10% interest on a $100k house (in 1990) would garner the same interest as 3% on a $330k house.


When I was in high school in the late '70's, interest rates were close to 20%.

I got my first mortgage in 1986, and the rate was 11.25%. Also had to get PMI because I only put 10% down.

Moved to Indiana in 1990, and got my second mortgage at 9%, and thought I was doing well.

Refinanced that mortgage in 1992 down to 7.625% and thought I had it made.

Moved to Michigan in 2002 and started out a 7-year ARM at 5.0%. Since the mortgage started adjusting annually, the interest rate has worked its way down to 2.875%.
 
Originally Posted By: A_Harman
Originally Posted By: supton
I find it crazy that interest rates could be double-digit. Then again perhaps people shrugged it off, due to the lower principle? I wasn't in the market back then.

http://www.jparsons.net/housingbubble/

10% interest on a $100k house (in 1990) would garner the same interest as 3% on a $330k house.


When I was in high school in the late '70's, interest rates were close to 20%.


My parents around that time bought a great house (with air-con) for $40k (Oz), at 17.5%

supton, they never shrugged it off as the princiapl was low, they had stuff all in the way of wages to cover the loan that was going to last 25 years at the time anyway (to pay off $30k principal was 25 years).

We are told to tell our children about the wonders of compound interest, but are convinced to ignore compound growth inflation...as evidenced by a "dollar number" based reasoning in rationaalising interest payments then and now...

They always hurt more at 17% than 3%.

But worthy of remembering is that at that time in history, there were more people wanting to buy the houses, property, businesses and stocks, providing upward pressure on prices.

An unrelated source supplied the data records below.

# Biosynthesis of unsaturated fatty acids - Stutzerimonas balearica
KEGG pathway pbm01040
Organism: Stutzerimonas balearica (Prokaryotes > Bacteria > other Gammaproteobacteria > Stutzerimonas)
Class: Metabolism > Lipid metabolism

Reactions
- Palmitoyl-CoA => Hexadecanoic acid. Palmitoyl-CoA + H2O <=> CoA + Hexadecanoic acid (R01274, EC 3.1.2.2, 3.1.2.20, 3.1.2.-). Catalysed by acyl-CoA thioesterase I: CL52_08500; acyl-CoA thioesterase II: CL52_03650; acyl-CoA thioesterase: CL52_01440.
- Stearoyl-CoA => Oleoyl-CoA. Stearoyl-CoA + 2 Ferrocytochrome b5 + Oxygen + 2 H+ <=> Oleoyl-CoA + 2 Ferricytochrome b5 + 2 H2O (R02222, EC 1.14.19.1). Catalysed by stearoyl-CoA desaturase (Delta-9 desaturase): CL52_00935.
- Palmitoyl-CoA => Palmitoleoyl-CoA. Palmitoyl-CoA + 2 Ferrocytochrome b5 + Oxygen + 2 H+ <=> Palmitoleoyl-CoA + 2 Ferricytochrome b5 + 2 H2O (R12173, EC 1.14.19.1). Catalysed by stearoyl-CoA desaturase (Delta-9 desaturase): CL52_00935.
A KEGG organism pathway
Organism: Dipodomys spectabilis (banner-tailed kangaroo rat) (Eukaryotes > Animals > Mammals > Rodents)

Reactions:
Naphthalene => (1S,2R)-Naphthalene 1,2-oxide + (1R,2S)-Naphthalene 1,2-oxide. Naphthalene + NADPH + Oxygen + H+ <=> (1R,2S)-Naphthalene 1,2-oxide + NADP+ + H2O (R07000, EC 1.14.14.1, 1.14.14.-). Catalysed by cytochrome P450 family 1 subfamily A1: 122098438; cytochrome P450 family 1 subfamily A2: 122098436, 122098439; cytochrome P450 family 2 subfamily E1: 122095015, 122095017, 122127841; cytochrome P450 family 2 subfamily F: 122097366, 122097388; cytochrome P450 family 2 subfamily S1: 122097473.
(1R,2S)-Naphthalene 1,2-oxide => (1R)-Hydroxy-(2R)-glutathionyl-1,2-dihydronaphthalene. (1R,2S)-Naphthalene 1,2-oxide + Glutathione <=> (1R)-Hydroxy-(2R)-glutathionyl-1,2-dihydronaphthalene (R07002, EC 2.5.1.18). Catalysed by glutathione S-transferase: Mgst2 (122127203), 122095885, 122095930, 122095972, Mgst3 (122106063), Gstm3 (122108196), 122108206, 122108215, 122108223, 122108253, 122108258, 122108271, 122108287, Gsto2 (122115922), Gsto1 (122115966), 122101582, 122101584, 122101585, 122101586, Mgst1 (122102713); prostaglandin-H2 D-isomerase / glutathione transferase: Hpgds (122127126); glutathione S-transferase kappa 1: Gstk1 (122105967); glutathione S-transferase P: 122105104, 122105105.
(1R,2S)-Naphthalene 1,2-oxide => 1,2-Dihydronaphthalene-1,2-diol. (1R,2S)-Naphthalene 1,2-oxide + H2O <=> 1,2-Dihydronaphthalene-1,2-diol (R07013, EC 3.3.2.9). Catalysed by microsomal epoxide hydrolase: Ephx1 (122102745).
1,2-Dihydronaphthalene-1,2-diol => Naphthalene-1,2-diol. 1,2-Dihydronaphthalene-1,2-diol + NADP+ <=> Naphthalene-1,2-diol + NADPH + H+ (R07015, EC 1.3.1.20). Catalysed by dihydrodiol dehydrogenase / D-xylose 1-dehydrogenase (NADP): Dhdh (122125839).
(1S,2R)-Naphthalene 1,2-oxide => (1R)-Glutathionyl-(2R)-hydroxy-1,2-dihydronaphthalene. (1S,2R)-Naphthalene 1,2-oxide + Glutathione <=> (1R)-Glutathionyl-(2R)-hydroxy-1,2-dihydronaphthalene (R07003, EC 2.5.1.18). Catalysed by glutathione S-transferase: Mgst2, 122095885, 122095930, 122095972, Mgst3, Gstm3, 122108206, 122108215, 122108223, 122108253, 122108258, 122108271, 122108287, Gsto2, Gsto1, 122101582, 122101584, 122101585, 122101586, Mgst1; prostaglandin-H2 D-isomerase / glutathione transferase: Hpgds; glutathione S-transferase kappa 1: Gstk1; glutathione S-transferase P: 122105104, 122105105.
(1S,2R)-Naphthalene 1,2-oxide => (1S)-Hydroxy-(2S)-glutathionyl-1,2-dihydronaphthalene. (1S,2R)-Naphthalene 1,2-oxide + Glutathione <=> (1S)-Hydroxy-(2S)-glutathionyl-1,2-dihydronaphthalene (R07004, EC 2.5.1.18). Catalysed by glutathione S-transferase: Mgst2, 122095885, 122095930, 122095972, Mgst3, Gstm3, 122108206, 122108215, 122108223, 122108253, 122108258, 122108271, 122108287, Gsto2, Gsto1, 122101582, 122101584, 122101585, 122101586, Mgst1; prostaglandin-H2 D-isomerase / glutathione transferase: Hpgds; glutathione S-transferase kappa 1: Gstk1; glutathione S-transferase P: 122105104, 122105105.
(1S,2R)-Naphthalene 1,2-oxide => 1,2-Dihydronaphthalene-1,2-diol. (1S,2R)-Naphthalene 1,2-oxide + H2O <=> 1,2-Dihydronaphthalene-1,2-diol (R07014, EC 3.3.2.9). Catalysed by microsomal epoxide hydrolase: Ephx1.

All those people who were buying then, are nearly all retired, or are in fact retired, and requiring to "sell down" to pay for their retirement...and there are less of us to buy them...

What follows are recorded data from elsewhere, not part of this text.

Phytohormone action
Cucumis sativus L., MapMan bin assignment (PLAZA 5.0)

Identifier: 11
Child terms with annotated genes: Phytohormone action > abscisic acid (48); Phytohormone action > signalling peptides (167); Phytohormone action > auxin (79); Phytohormone action > brassinosteroid (37); Phytohormone action > cytokinin (62); Phytohormone action > ethylene (36); Phytohormone action > gibberellin (43); Phytohormone action > jasmonic acid (30); Phytohormone action > salicylic acid (5); Phytohormone action > strigolactone (17)

Phytohormone action > abscisic acid (48):
- CsaV3_1G043850
- CsaV3_4G034320
- CsaV3_1G004360
- CsaV3_6G013680
- CsaV3_6G038580
- CsaV3_4G026530
- CsaV3_1G033290
- CsaV3_6G001260
- CsaV3_6G032130
- CsaV3_4G017460
- CsaV3_6G016230
- CsaV3_6G001990
- CsaV3_3G020700
- CsaV3_5G014650
- CsaV3_5G036850
- CsaV3_4G007760
- CsaV3_7G008610
- CsaV3_4G036260
- CsaV3_1G032340
- CsaV3_7G025250
- CsaV3_4G002340
- CsaV3_5G024720
- CsaV3_6G036160
- CsaV3_2G012080
- CsaV3_3G001740
- CsaV3_3G008140
- CsaV3_3G046640
- CsaV3_6G038940
- CsaV3_4G035560
- CsaV3_2G014060
- CsaV3_5G000620
- CsaV3_5G032350
- CsaV3_3G033450
- CsaV3_6G051790
- CsaV3_1G002140
- CsaV3_3G021200
- CsaV3_3G013540
- CsaV3_3G022000
- CsaV3_3G049190
- CsaV3_1G007170
- CsaV3_5G028360
- CsaV3_5G010560
- CsaV3_4G011730
- CsaV3_3G043720
- CsaV3_4G017450
- CsaV3_1G034470
- CsaV3_2G016630
- CsaV3_4G007140

Phytohormone action > signalling peptides (167):
CsaV3_6G017390, CsaV3_1G006300, CsaV3_5G033990, CsaV3_1G045440, CsaV3_4G000650, CsaV3_7G024800, CsaV3_1G034210, CsaV3_5G026780, CsaV3_1G034460, CsaV3_4G010220, CsaV3_3G015740, CsaV3_1G008270, CsaV3_5G038610, CsaV3_6G004940, CsaV3_4G033240, CsaV3_5G017460, CsaV3_5G028390, CsaV3_2G035490, CsaV3_1G002570, CsaV3_1G009840, CsaV3_3G011300, CsaV3_2G003980, CsaV3_1G010310, CsaV3_6G044290, CsaV3_2G017770,
CsaV3_2G033250, CsaV3_3G019520, CsaV3_1G008710, CsaV3_3G001210, CsaV3_5G033190, CsaV3_3G048330, CsaV3_7G007500, CsaV3_3G048320, CsaV3_6G036050, CsaV3_7G021300, CsaV3_4G033250, CsaV3_3G041480, CsaV3_3G017400, CsaV3_4G034130, CsaV3_3G007020, CsaV3_6G015660, CsaV3_4G010200, CsaV3_UNG233300, CsaV3_2G013420, CsaV3_3G042990, CsaV3_4G001570, CsaV3_4G004030, CsaV3_4G036080, CsaV3_6G039840, CsaV3_2G035500,
CsaV3_3G012930, CsaV3_5G034340, CsaV3_1G010320, CsaV3_1G012600, CsaV3_7G004400, CsaV3_2G031980, CsaV3_2G015000, CsaV3_5G012830, CsaV3_2G013040, CsaV3_6G043640, CsaV3_2G026300, CsaV3_3G044450, CsaV3_6G048340, CsaV3_4G010210, CsaV3_2G006630, CsaV3_2G030600, CsaV3_3G036860, CsaV3_7G021540, CsaV3_5G003050, CsaV3_5G006540, CsaV3_4G000100, CsaV3_6G045330, CsaV3_6G004690, CsaV3_1G013940, CsaV3_3G016940,
CsaV3_1G034140, CsaV3_6G002250, CsaV3_5G017480, CsaV3_5G037710, CsaV3_7G033880, CsaV3_2G012040, CsaV3_3G004660, CsaV3_2G002580, CsaV3_3G029850, CsaV3_2G002610, CsaV3_1G028420, CsaV3_2G011430, CsaV3_4G034910, CsaV3_2G029490, CsaV3_6G041820, CsaV3_2G035480, CsaV3_6G041870, CsaV3_2G036110, CsaV3_5G015230, CsaV3_6G043170, CsaV3_6G050430, CsaV3_6G035890, CsaV3_4G001720, CsaV3_5G033860, CsaV3_2G017800,
CsaV3_7G033020, CsaV3_6G043150, CsaV3_7G007840, CsaV3_5G015240, CsaV3_4G003150, CsaV3_5G029710, CsaV3_4G000520, CsaV3_6G043600, CsaV3_6G043590, CsaV3_2G002450, CsaV3_2G026390, CsaV3_5G014240, CsaV3_1G030850, CsaV3_1G036650, CsaV3_6G017190, CsaV3_2G016780, CsaV3_7G025870, CsaV3_3G043680, CsaV3_1G009960, CsaV3_7G003120, CsaV3_7G032450, CsaV3_6G052410, CsaV3_7G026610, CsaV3_4G002160, CsaV3_4G027260,
CsaV3_4G010240, CsaV3_1G008640, CsaV3_4G009950, CsaV3_5G029110, CsaV3_1G030270, CsaV3_3G045860, CsaV3_6G050690, CsaV3_1G042460, CsaV3_6G002570, CsaV3_6G043140, CsaV3_3G042060, CsaV3_2G030560, CsaV3_6G050700, CsaV3_3G010700, CsaV3_4G034770, CsaV3_1G001300, CsaV3_1G032100, CsaV3_6G037620, CsaV3_5G038600, CsaV3_6G044450, CsaV3_6G022040, CsaV3_4G002840, CsaV3_6G005210, CsaV3_3G023270, CsaV3_1G015250,
CsaV3_6G043760, CsaV3_5G015270, CsaV3_5G033480, CsaV3_2G025970, CsaV3_7G021310, CsaV3_1G034120, CsaV3_1G034230, CsaV3_6G018750, CsaV3_6G036630, CsaV3_7G004320, CsaV3_2G031780, CsaV3_3G002810, CsaV3_5G028910, CsaV3_4G002680, CsaV3_1G010450, CsaV3_7G024830, CsaV3_2G017290

Phytohormone action > auxin (79):
CsaV3_1G001250 CsaV3_1G004350 CsaV3_1G007160 CsaV3_1G008730 CsaV3_1G021860 CsaV3_1G024190 CsaV3_1G026650 CsaV3_1G030930 CsaV3_1G032010 CsaV3_1G036980 CsaV3_1G039020 CsaV3_1G039030 CsaV3_1G045520 CsaV3_2G001050 CsaV3_2G002730 CsaV3_2G003060 CsaV3_2G004120 CsaV3_2G004130 CsaV3_2G006820 CsaV3_2G008380 CsaV3_2G009030 CsaV3_2G009610 CsaV3_2G009700 CsaV3_2G012400 CsaV3_2G013210
CsaV3_2G013230 CsaV3_2G013720 CsaV3_2G018260 CsaV3_2G030510 CsaV3_2G031080 CsaV3_2G031710 CsaV3_2G032150 CsaV3_3G000160 CsaV3_3G000170 CsaV3_3G000190 CsaV3_3G005590 CsaV3_3G011490 CsaV3_3G011620 CsaV3_3G012650 CsaV3_3G012660 CsaV3_3G017920 CsaV3_3G018080 CsaV3_3G023380 CsaV3_3G023550 CsaV3_3G026270 CsaV3_3G026280 CsaV3_3G027660 CsaV3_3G028380 CsaV3_3G028570 CsaV3_3G041710
CsaV3_3G046370 CsaV3_3G047830 CsaV3_3G047850 CsaV3_3G048460 CsaV3_4G001850 CsaV3_4G027450 CsaV3_4G029470 CsaV3_4G037660 CsaV3_5G004700 CsaV3_5G013380 CsaV3_5G028500 CsaV3_5G028620 CsaV3_5G034610 CsaV3_5G037960 CsaV3_5G038720 CsaV3_5G039290 CsaV3_6G007230 CsaV3_6G035540 CsaV3_6G043710 CsaV3_6G043720 CsaV3_6G044680 CsaV3_6G049730 CsaV3_7G020980 CsaV3_7G027600 CsaV3_7G027610
CsaV3_7G028260 CsaV3_7G028700 CsaV3_7G032960 CsaV3_7G033480

Phytohormone action > brassinosteroid (37):
- CsaV3_1G029710
- CsaV3_1G033010
- CsaV3_1G043930
- CsaV3_2G002660
- CsaV3_2G027990
- CsaV3_2G028510
- CsaV3_3G010190
- CsaV3_3G034190
- CsaV3_3G043920
- CsaV3_4G005090
- CsaV3_4G005980
- CsaV3_4G008150
- CsaV3_4G009310
- CsaV3_4G025850
- CsaV3_4G028870
- CsaV3_4G033180
- CsaV3_4G034230
- CsaV3_4G036710
- CsaV3_4G037140
- CsaV3_5G002850
- CsaV3_5G010070
- CsaV3_5G017160
- CsaV3_5G038650
- CsaV3_6G002890
- CsaV3_6G012760
- CsaV3_6G015280
- CsaV3_6G016540
- CsaV3_6G031680
- CsaV3_6G037020
- CsaV3_6G038590
- CsaV3_6G042190
- CsaV3_6G045980
- CsaV3_6G046740
- CsaV3_6G050970
- CsaV3_7G005970
- CsaV3_7G006290
- CsaV3_7G034850

Phytohormone action > cytokinin (62):
- CsaV3_3G040330
- CsaV3_7G023250
- CsaV3_1G039330
- CsaV3_6G039600
- CsaV3_5G006200
- CsaV3_5G031940
- CsaV3_4G029770
- CsaV3_1G014640
- CsaV3_3G014010
- CsaV3_3G037780
- CsaV3_4G007160
- CsaV3_1G028690
- CsaV3_6G003310
- CsaV3_5G013000
- CsaV3_3G023600
- CsaV3_UNG033160
- CsaV3_6G013990
- CsaV3_6G006510
- CsaV3_5G024480
- CsaV3_5G034390
- CsaV3_2G007100
- CsaV3_1G040510
- CsaV3_3G040790
- CsaV3_3G035820
- CsaV3_1G001860
- CsaV3_6G014900
- CsaV3_3G014970
- CsaV3_5G011030
- CsaV3_4G036720
- CsaV3_3G045750
- CsaV3_7G035290
- CsaV3_4G028960
- CsaV3_4G035760
- CsaV3_6G009450
- CsaV3_6G008270
- CsaV3_5G027850
- CsaV3_6G022600
- CsaV3_1G031510
- CsaV3_6G018570
- CsaV3_1G040500
- CsaV3_2G030700
- CsaV3_3G016780
- CsaV3_7G028650
- CsaV3_7G030990
- CsaV3_7G001550
- CsaV3_4G027750
- CsaV3_6G012720
- CsaV3_6G005590
- CsaV3_4G028910
- CsaV3_2G001450
- CsaV3_6G031690
- CsaV3_2G003430
- CsaV3_3G013770
- CsaV3_2G025170
- CsaV3_6G034340
- CsaV3_4G028950
- CsaV3_4G001620
- CsaV3_2G029070
- CsaV3_4G036030
- CsaV3_5G036740
- CsaV3_1G031520
- CsaV3_2G029410

Phytohormone action > ethylene (36):
- CsaV3_6G004610
- CsaV3_6G037780
- CsaV3_6G039650
- CsaV3_2G007790
- CsaV3_2G028560
- CsaV3_2G032070
- CsaV3_4G005380
- CsaV3_2G028600
- CsaV3_6G048630
- CsaV3_2G011320
- CsaV3_3G028680
- CsaV3_4G035580
- CsaV3_2G025850
- CsaV3_4G029700
- CsaV3_4G028040
- CsaV3_3G046430
- CsaV3_2G001540
- CsaV3_2G002930
- CsaV3_1G042580
- CsaV3_UNG146120
- CsaV3_UNG054460
- CsaV3_6G044400
- CsaV3_4G009080
- CsaV3_4G004700
- CsaV3_1G030250
- CsaV3_2G013900
- CsaV3_3G012390
- CsaV3_UNG115910
- CsaV3_6G015400
- CsaV3_2G009260
- CsaV3_UNG218480
- CsaV3_7G029600
- CsaV3_6G000890
- CsaV3_UNG137050
- CsaV3_1G042150
- CsaV3_4G006090

Phytohormone action > gibberellin (43):
CsaV3_1G031060, CsaV3_1G032430, CsaV3_1G039360, CsaV3_2G011110, CsaV3_2G011650, CsaV3_2G026400, CsaV3_2G031670, CsaV3_2G031680, CsaV3_2G033970, CsaV3_3G001920, CsaV3_3G001930, CsaV3_3G001940, CsaV3_3G001970, CsaV3_3G010170, CsaV3_3G016600, CsaV3_3G020850, CsaV3_3G036510, CsaV3_3G049380, CsaV3_3G049400, CsaV3_3G049410, CsaV3_4G007790, CsaV3_4G033930, CsaV3_4G034760, CsaV3_5G005560, CsaV3_5G011160,
CsaV3_5G024130, CsaV3_5G028350, CsaV3_6G003430, CsaV3_6G005990, CsaV3_6G006520, CsaV3_6G009570, CsaV3_6G031260, CsaV3_6G037230, CsaV3_6G041260, CsaV3_6G051750, CsaV3_7G020980, CsaV3_7G023060, CsaV3_7G028420, CsaV3_7G030210, CsaV3_7G032870, CsaV3_7G032880, CsaV3_7G032890, CsaV3_7G032900

Phytohormone action > jasmonic acid (30):
CsaV3_5G039150, CsaV3_5G008910, CsaV3_4G023910, CsaV3_3G045390, CsaV3_4G023830, CsaV3_5G023060, CsaV3_7G034390, CsaV3_5G004440, CsaV3_1G000630, CsaV3_5G030460, CsaV3_3G008270, CsaV3_7G010160, CsaV3_7G010170, CsaV3_4G023810, CsaV3_2G028330, CsaV3_1G014690, CsaV3_6G008720, CsaV3_3G030830, CsaV3_4G037110, CsaV3_4G023820, CsaV3_3G027050, CsaV3_3G007230, CsaV3_4G023930, CsaV3_1G040870, CsaV3_3G008950,
CsaV3_4G023920, CsaV3_3G037130, CsaV3_4G023880, CsaV3_2G024620, CsaV3_4G023840

Phytohormone action > salicylic acid (5):
CsaV3_2G015200, CsaV3_1G002150, CsaV3_2G015190, CsaV3_5G001480, CsaV3_4G007550

Phytohormone action > strigolactone (17):
CsaV3_1G029520, CsaV3_1G030830, CsaV3_1G031950, CsaV3_1G036230, CsaV3_2G008310, CsaV3_2G008820, CsaV3_2G013780, CsaV3_2G026180, CsaV3_2G030870, CsaV3_3G000970, CsaV3_3G014440, CsaV3_3G037800, CsaV3_4G035740, CsaV3_6G001870, CsaV3_6G004390, CsaV3_6G008730, CsaV3_7G005710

Oversupply will soon lead to lower prices, thus the need for arguments like "it's never been cheaper to buy stuff".
 
Originally Posted By: Shannow
All those people who were buying then, are nearly all retired, or are in fact retired, and requiring to "sell down" to pay for their retirement...and there are less of us to buy them...

Oversupply will soon lead to lower prices, thus the need for arguments like "it's never been cheaper to buy stuff".


And that is a sobering thought for my day... Never thought about the population slow down; I'll have to think about what that means in the future.
 
I think I am going to wait until 2016 to buy a house. I will still talk to the credit union as soon as I can.

Yes, interest rates are low. But, if I wait a year (and pay rent for another year), I still think I may come out ahead. That is an extra $12,000 that can be used for a downpayment.

- I can avoid PMI ($40-$100) a month
- Won't be paying taxes ($200 a month ... only "throwing out" 400 a month now)
- Won't be paying interest for an entire year(another few hundred a month)
- Lower utility bills

So, yes, interest rate may be higher, but I'll also have a bit more money to throw around. I just don't want to have to do the minimum down payment in order to keep a comfortable amount of savings.
 
Originally Posted By: Miller88
I think I am going to wait until 2016 to buy a house. I will still talk to the credit union as soon as I can.

Yes, interest rates are low. But, if I wait a year (and pay rent for another year), I still think I may come out ahead. That is an extra $12,000 that can be used for a downpayment.

- I can avoid PMI ($40-$100) a month
- Won't be paying taxes ($200 a month ... only "throwing out" 400 a month now)
- Won't be paying interest for an entire year(another few hundred a month)
- Lower utility bills

So, yes, interest rate may be higher, but I'll also have a bit more money to throw around. I just don't want to have to do the minimum down payment in order to keep a comfortable amount of savings.

Not a bad idea, if interest rates do go up, prices may well fall and suddenly you have much more than the minimum down payment.
 
Won't hurt to start looking now. Might want to start a spreadsheet... I dunno, just take notes. Perhaps you'll find some property that is just sitting. If it sits long enough, it might become available for a song. But it won't hurt to just start looking once/month, and maybe make notes.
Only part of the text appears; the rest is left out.